** DATA FOR THIS EXERCISE follows **

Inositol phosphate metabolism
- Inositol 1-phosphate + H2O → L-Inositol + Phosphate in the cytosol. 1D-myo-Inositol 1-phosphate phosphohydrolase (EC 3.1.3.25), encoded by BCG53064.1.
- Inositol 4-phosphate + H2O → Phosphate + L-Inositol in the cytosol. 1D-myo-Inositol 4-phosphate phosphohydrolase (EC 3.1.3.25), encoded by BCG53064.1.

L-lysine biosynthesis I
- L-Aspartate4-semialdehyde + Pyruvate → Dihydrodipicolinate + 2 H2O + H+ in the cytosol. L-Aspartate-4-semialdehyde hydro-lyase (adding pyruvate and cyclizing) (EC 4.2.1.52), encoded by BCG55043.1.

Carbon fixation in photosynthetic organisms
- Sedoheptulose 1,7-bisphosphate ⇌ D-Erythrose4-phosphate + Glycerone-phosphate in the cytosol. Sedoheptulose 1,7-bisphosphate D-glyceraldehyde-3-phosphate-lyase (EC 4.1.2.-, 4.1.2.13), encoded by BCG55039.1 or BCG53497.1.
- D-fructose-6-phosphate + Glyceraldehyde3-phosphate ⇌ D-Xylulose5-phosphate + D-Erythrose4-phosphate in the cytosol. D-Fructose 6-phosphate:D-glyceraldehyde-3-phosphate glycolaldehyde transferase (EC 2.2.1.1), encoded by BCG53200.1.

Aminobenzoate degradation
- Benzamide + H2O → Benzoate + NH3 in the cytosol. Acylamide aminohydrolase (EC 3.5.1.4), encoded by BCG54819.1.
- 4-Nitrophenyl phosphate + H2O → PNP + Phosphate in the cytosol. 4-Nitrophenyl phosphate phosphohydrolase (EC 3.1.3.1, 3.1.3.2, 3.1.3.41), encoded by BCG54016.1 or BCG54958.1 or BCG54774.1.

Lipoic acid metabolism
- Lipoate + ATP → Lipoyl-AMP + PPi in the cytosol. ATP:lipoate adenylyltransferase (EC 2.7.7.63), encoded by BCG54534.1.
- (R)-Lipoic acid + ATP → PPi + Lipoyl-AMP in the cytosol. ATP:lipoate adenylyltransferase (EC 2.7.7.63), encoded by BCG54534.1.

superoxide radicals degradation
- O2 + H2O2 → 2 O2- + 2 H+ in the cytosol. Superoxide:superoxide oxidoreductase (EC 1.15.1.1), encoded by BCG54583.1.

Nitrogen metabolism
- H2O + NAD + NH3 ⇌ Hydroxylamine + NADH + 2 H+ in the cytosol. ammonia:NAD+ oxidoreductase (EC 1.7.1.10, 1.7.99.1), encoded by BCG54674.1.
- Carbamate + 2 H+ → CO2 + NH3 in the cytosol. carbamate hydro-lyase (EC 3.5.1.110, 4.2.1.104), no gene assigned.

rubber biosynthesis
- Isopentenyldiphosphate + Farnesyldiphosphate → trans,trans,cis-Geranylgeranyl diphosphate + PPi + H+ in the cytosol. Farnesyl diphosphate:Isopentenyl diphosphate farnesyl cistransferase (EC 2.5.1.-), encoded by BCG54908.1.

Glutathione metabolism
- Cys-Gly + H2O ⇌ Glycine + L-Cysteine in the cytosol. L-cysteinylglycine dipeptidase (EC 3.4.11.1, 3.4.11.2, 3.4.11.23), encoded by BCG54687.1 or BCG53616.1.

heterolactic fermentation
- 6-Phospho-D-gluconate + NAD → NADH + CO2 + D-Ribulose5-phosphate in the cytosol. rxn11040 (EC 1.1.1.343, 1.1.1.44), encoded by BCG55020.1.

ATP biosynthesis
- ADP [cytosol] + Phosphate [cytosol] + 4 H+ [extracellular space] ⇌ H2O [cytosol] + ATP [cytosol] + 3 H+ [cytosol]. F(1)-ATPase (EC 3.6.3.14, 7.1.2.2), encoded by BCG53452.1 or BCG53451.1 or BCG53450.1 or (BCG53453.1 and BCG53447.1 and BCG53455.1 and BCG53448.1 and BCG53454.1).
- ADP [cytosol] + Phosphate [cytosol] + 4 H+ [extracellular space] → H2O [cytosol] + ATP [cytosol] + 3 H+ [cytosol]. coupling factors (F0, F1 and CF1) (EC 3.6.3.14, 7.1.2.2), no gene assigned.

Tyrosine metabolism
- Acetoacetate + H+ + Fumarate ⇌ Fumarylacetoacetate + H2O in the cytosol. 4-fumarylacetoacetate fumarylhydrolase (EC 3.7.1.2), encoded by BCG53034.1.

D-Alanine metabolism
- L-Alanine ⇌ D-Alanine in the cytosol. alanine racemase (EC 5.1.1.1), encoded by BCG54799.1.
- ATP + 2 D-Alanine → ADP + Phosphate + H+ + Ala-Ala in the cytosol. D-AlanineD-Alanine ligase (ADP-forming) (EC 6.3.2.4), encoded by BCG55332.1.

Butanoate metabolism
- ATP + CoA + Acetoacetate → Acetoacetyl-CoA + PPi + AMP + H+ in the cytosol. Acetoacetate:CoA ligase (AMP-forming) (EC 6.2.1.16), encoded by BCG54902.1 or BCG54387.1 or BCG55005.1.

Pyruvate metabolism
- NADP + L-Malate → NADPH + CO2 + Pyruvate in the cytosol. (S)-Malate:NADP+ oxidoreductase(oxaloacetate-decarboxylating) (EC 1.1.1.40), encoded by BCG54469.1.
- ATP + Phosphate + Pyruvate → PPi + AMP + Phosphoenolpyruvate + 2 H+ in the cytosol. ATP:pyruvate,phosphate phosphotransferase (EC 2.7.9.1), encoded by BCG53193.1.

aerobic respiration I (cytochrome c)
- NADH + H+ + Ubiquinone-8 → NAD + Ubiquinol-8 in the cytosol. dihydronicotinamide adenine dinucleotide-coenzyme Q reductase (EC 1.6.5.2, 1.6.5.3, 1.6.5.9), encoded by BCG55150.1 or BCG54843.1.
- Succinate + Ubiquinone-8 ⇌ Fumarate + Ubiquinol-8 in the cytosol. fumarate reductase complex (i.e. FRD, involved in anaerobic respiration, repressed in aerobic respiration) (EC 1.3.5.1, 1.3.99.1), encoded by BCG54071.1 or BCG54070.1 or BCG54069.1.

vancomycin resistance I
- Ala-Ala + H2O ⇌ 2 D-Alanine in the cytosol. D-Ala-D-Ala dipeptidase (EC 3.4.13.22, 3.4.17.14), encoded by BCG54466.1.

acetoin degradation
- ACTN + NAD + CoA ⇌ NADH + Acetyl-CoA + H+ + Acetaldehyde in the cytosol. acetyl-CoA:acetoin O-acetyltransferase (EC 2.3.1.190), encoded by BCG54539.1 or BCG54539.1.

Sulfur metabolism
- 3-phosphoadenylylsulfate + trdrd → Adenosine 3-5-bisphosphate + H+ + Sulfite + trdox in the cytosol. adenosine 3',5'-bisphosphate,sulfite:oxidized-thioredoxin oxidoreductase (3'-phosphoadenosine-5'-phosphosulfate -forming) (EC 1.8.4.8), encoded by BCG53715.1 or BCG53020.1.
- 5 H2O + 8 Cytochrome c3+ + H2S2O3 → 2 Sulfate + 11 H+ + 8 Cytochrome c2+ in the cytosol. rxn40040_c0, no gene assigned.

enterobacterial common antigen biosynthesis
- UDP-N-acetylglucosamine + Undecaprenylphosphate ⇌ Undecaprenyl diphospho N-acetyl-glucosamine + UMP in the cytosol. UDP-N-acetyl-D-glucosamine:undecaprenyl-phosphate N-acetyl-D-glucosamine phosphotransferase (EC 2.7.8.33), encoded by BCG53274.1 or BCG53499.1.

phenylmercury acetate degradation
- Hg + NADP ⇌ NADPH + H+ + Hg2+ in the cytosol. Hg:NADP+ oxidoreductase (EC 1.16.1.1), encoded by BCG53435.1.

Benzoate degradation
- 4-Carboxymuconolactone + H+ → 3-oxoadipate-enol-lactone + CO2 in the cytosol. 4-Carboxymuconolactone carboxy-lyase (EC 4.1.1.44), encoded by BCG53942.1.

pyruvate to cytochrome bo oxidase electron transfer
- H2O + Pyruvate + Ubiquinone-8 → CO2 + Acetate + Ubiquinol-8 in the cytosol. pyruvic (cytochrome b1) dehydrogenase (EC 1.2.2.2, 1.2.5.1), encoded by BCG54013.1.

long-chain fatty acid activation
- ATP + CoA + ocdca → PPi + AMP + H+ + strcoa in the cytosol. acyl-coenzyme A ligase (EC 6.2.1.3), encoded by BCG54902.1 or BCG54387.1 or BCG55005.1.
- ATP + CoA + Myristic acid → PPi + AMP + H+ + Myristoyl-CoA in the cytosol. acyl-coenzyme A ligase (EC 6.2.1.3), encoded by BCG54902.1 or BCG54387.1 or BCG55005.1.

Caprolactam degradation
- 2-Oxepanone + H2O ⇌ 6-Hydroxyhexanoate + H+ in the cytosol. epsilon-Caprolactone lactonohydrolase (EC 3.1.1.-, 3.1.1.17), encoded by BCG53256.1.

** End of DATA FOR THIS EXERCISE **

PROBLEM TO SOLVE: Each line carrying the string "extracellular" should be copied out from the entries.

ANSWER TO THIS TASK:
- ADP [cytosol] + Phosphate [cytosol] + 4 H+ [extracellular space] ⇌ H2O [cytosol] + ATP [cytosol] + 3 H+ [cytosol]. F(1)-ATPase (EC 3.6.3.14, 7.1.2.2), encoded by BCG53452.1 or BCG53451.1 or BCG53450.1 or (BCG53453.1 and BCG53447.1 and BCG53455.1 and BCG53448.1 and BCG53454.1).
- ADP [cytosol] + Phosphate [cytosol] + 4 H+ [extracellular space] → H2O [cytosol] + ATP [cytosol] + 3 H+ [cytosol]. coupling factors (F0, F1 and CF1) (EC 3.6.3.14, 7.1.2.2), no gene assigned.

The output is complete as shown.